- Born: Anne Mary Brooksbank 1943 (age 82–83) Melbourne
- Occupations: Screenwriter, novelist, educator
- Spouse: Bob Ellis
- Children: Jack Ellis

= Anne Brooksbank =

Australian writer (born 1943)

Anne Mary Brooksbank (born 1943) is an Australian writer. She has written a number of novels as well as scripts for film and TV.

She has taught screenwriting at The Australian Film Television and Radio School.

==Personal life==

She was born in Melbourne.
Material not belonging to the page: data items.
- 1.6614e-07 prot_Q8N6T7 [extracellular] + pmet_HMR_5340 [cytosol] => NH4+ [cytosol] + S-[2-carboxy-1-(1H-imidazol-4-yl)ethyl]-3-thiolactate [cytosol]. (No2), encoded by SIRT6.
- 1.6614e-07 prot_Q9NUN7 [extracellular] + pmet_HMR_5340 [cytosol] => NH4+ [cytosol] + S-[2-carboxy-1-(1H-imidazol-4-yl)ethyl]-3-thiolactate [cytosol]. (No3), encoded by ACER3.
- 1.6614e-07 prot_Q96EB6 [extracellular] + pmet_HMR_5340 [cytosol] => NH4+ [cytosol] + S-[2-carboxy-1-(1H-imidazol-4-yl)ethyl]-3-thiolactate [cytosol]. (No4), encoded by SIRT1.
- 1.6614e-07 prot_Q9NXA8 [extracellular] + pmet_HMR_5340 [cytosol] => NH4+ [cytosol] + S-[2-carboxy-1-(1H-imidazol-4-yl)ethyl]-3-thiolactate [cytosol]. (No5), encoded by SIRT5.
- 1.6614e-07 prot_Q9Y530 [extracellular] + pmet_HMR_5340 [cytosol] => NH4+ [cytosol] + S-[2-carboxy-1-(1H-imidazol-4-yl)ethyl]-3-thiolactate [cytosol]. (No6), encoded by OARD1.
- 9.1676e-05 prot_Q96HD9 [extracellular] + pmet_HMR_5340 [cytosol] => NH4+ [cytosol] + S-[2-carboxy-1-(1H-imidazol-4-yl)ethyl]-3-thiolactate [cytosol]. (No7), encoded by ACY3.
- 1.6614e-07 prot_Q9BQ69 [extracellular] + pmet_HMR_5340 [cytosol] => NH4+ [cytosol] + S-[2-carboxy-1-(1H-imidazol-4-yl)ethyl]-3-thiolactate [cytosol]. (No8), encoded by MACROD1.
- 1.6614e-07 prot_Q02083 [extracellular] + pmet_HMR_5340 [cytosol] => NH4+ [cytosol] + S-[2-carboxy-1-(1H-imidazol-4-yl)ethyl]-3-thiolactate [cytosol]. (No9), encoded by NAAA.
- 1.6614e-07 prot_Q9NTG7 [extracellular] + pmet_HMR_5340 [cytosol] => NH4+ [cytosol] + S-[2-carboxy-1-(1H-imidazol-4-yl)ethyl]-3-thiolactate [cytosol]. (No10), encoded by SIRT3.
- 1.6614e-07 prot_Q96HA8 [extracellular] + pmet_HMR_5340 [cytosol] => NH4+ [cytosol] + S-[2-carboxy-1-(1H-imidazol-4-yl)ethyl]-3-thiolactate [cytosol]. (No11), encoded by NTAQ1.
- 1.6614e-07 prot_Q96AB6 [extracellular] + pmet_HMR_5340 [cytosol] => NH4+ [cytosol] + S-[2-carboxy-1-(1H-imidazol-4-yl)ethyl]-3-thiolactate [cytosol]. (No12), encoded by NTAN1.
- 1.6614e-07 prot_A1Z1Q3 [extracellular] + pmet_HMR_5340 [cytosol] => NH4+ [cytosol] + S-[2-carboxy-1-(1H-imidazol-4-yl)ethyl]-3-thiolactate [cytosol]. (No13), encoded by MACROD2.
- 1.6614e-07 prot_Q9NRC8 [extracellular] + pmet_HMR_5340 [cytosol] => NH4+ [cytosol] + S-[2-carboxy-1-(1H-imidazol-4-yl)ethyl]-3-thiolactate [cytosol]. (No14), encoded by SIRT7.
- 1.6614e-07 prot_Q8N6T7 [extracellular] + pmet_HMR_5339 [cytosol] => acetate [cytosol] + S-[2-carboxy-1-(1H-imidazol-4-yl)ethyl]-L-cysteine [cytosol]. (No2), encoded by SIRT6.
- 1.6614e-07 prot_Q9NUN7 [extracellular] + pmet_HMR_5339 [cytosol] => acetate [cytosol] + S-[2-carboxy-1-(1H-imidazol-4-yl)ethyl]-L-cysteine [cytosol]. (No3), encoded by ACER3.
- 1.6614e-07 prot_Q96EB6 [extracellular] + pmet_HMR_5339 [cytosol] => acetate [cytosol] + S-[2-carboxy-1-(1H-imidazol-4-yl)ethyl]-L-cysteine [cytosol]. (No4), encoded by SIRT1.
- 1.6614e-07 prot_Q9NXA8 [extracellular] + pmet_HMR_5339 [cytosol] => acetate [cytosol] + S-[2-carboxy-1-(1H-imidazol-4-yl)ethyl]-L-cysteine [cytosol]. (No5), encoded by SIRT5.
- 1.6614e-07 prot_Q9Y530 [extracellular] + pmet_HMR_5339 [cytosol] => acetate [cytosol] + S-[2-carboxy-1-(1H-imidazol-4-yl)ethyl]-L-cysteine [cytosol]. (No6), encoded by OARD1.
- 9.1676e-05 prot_Q96HD9 [extracellular] + pmet_HMR_5339 [cytosol] => acetate [cytosol] + S-[2-carboxy-1-(1H-imidazol-4-yl)ethyl]-L-cysteine [cytosol]. (No7), encoded by ACY3.
- 1.6614e-07 prot_Q9BQ69 [extracellular] + pmet_HMR_5339 [cytosol] => acetate [cytosol] + S-[2-carboxy-1-(1H-imidazol-4-yl)ethyl]-L-cysteine [cytosol]. (No8), encoded by MACROD1.
- 1.6614e-07 prot_Q02083 [extracellular] + pmet_HMR_5339 [cytosol] => acetate [cytosol] + S-[2-carboxy-1-(1H-imidazol-4-yl)ethyl]-L-cysteine [cytosol]. (No9), encoded by NAAA.
- 1.6614e-07 prot_Q9NTG7 [extracellular] + pmet_HMR_5339 [cytosol] => acetate [cytosol] + S-[2-carboxy-1-(1H-imidazol-4-yl)ethyl]-L-cysteine [cytosol]. (No10), encoded by SIRT3.
- 1.6614e-07 prot_Q96HA8 [extracellular] + pmet_HMR_5339 [cytosol] => acetate [cytosol] + S-[2-carboxy-1-(1H-imidazol-4-yl)ethyl]-L-cysteine [cytosol]. (No11), encoded by NTAQ1.
- 1.6614e-07 prot_Q96AB6 [extracellular] + pmet_HMR_5339 [cytosol] => acetate [cytosol] + S-[2-carboxy-1-(1H-imidazol-4-yl)ethyl]-L-cysteine [cytosol]. (No12), encoded by NTAN1.
- 1.6614e-07 prot_A1Z1Q3 [extracellular] + pmet_HMR_5339 [cytosol] => acetate [cytosol] + S-[2-carboxy-1-(1H-imidazol-4-yl)ethyl]-L-cysteine [cytosol]. (No13), encoded by MACROD2.
- 1.6614e-07 prot_Q9NRC8 [extracellular] + pmet_HMR_5339 [cytosol] => acetate [cytosol] + S-[2-carboxy-1-(1H-imidazol-4-yl)ethyl]-L-cysteine [cytosol]. (No14), encoded by SIRT7.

She completed an MA in English literature and history at Melbourne University and studied painting at the National Gallery School before becoming a professional writer.

She was married to Bob Ellis, with whom she occasionally collaborated; they had three children, including the author Jack Ellis.

==Novels==
- Mad Dog Morgan (1976)
- Archer (1985)
- On Loan (1990)
- All My Love (1991)
- Marriage Acts (2000)
- Mother's Day (2005)
- Sir Katherine
- Big Thursday
- Father's Day
- Don't I Know You? (2024)

==Select film and TV credits==
- Avengers of the Reef (1973)
- Newsfront (1975) (with Bob Ellis) (winner of AACTA Best Screenplay Award)
- Down Under (play) (1975) (with Bob Ellis)
- Case for the Defence (1978)
- Maybe This Time (1980)
- The Winds of Jarrah (1983)
- Land of Hope (1986)
- Marriage Acts (2000)
- All My Love (2015), a play about Henry Lawson and Mary Gilmore's relationship.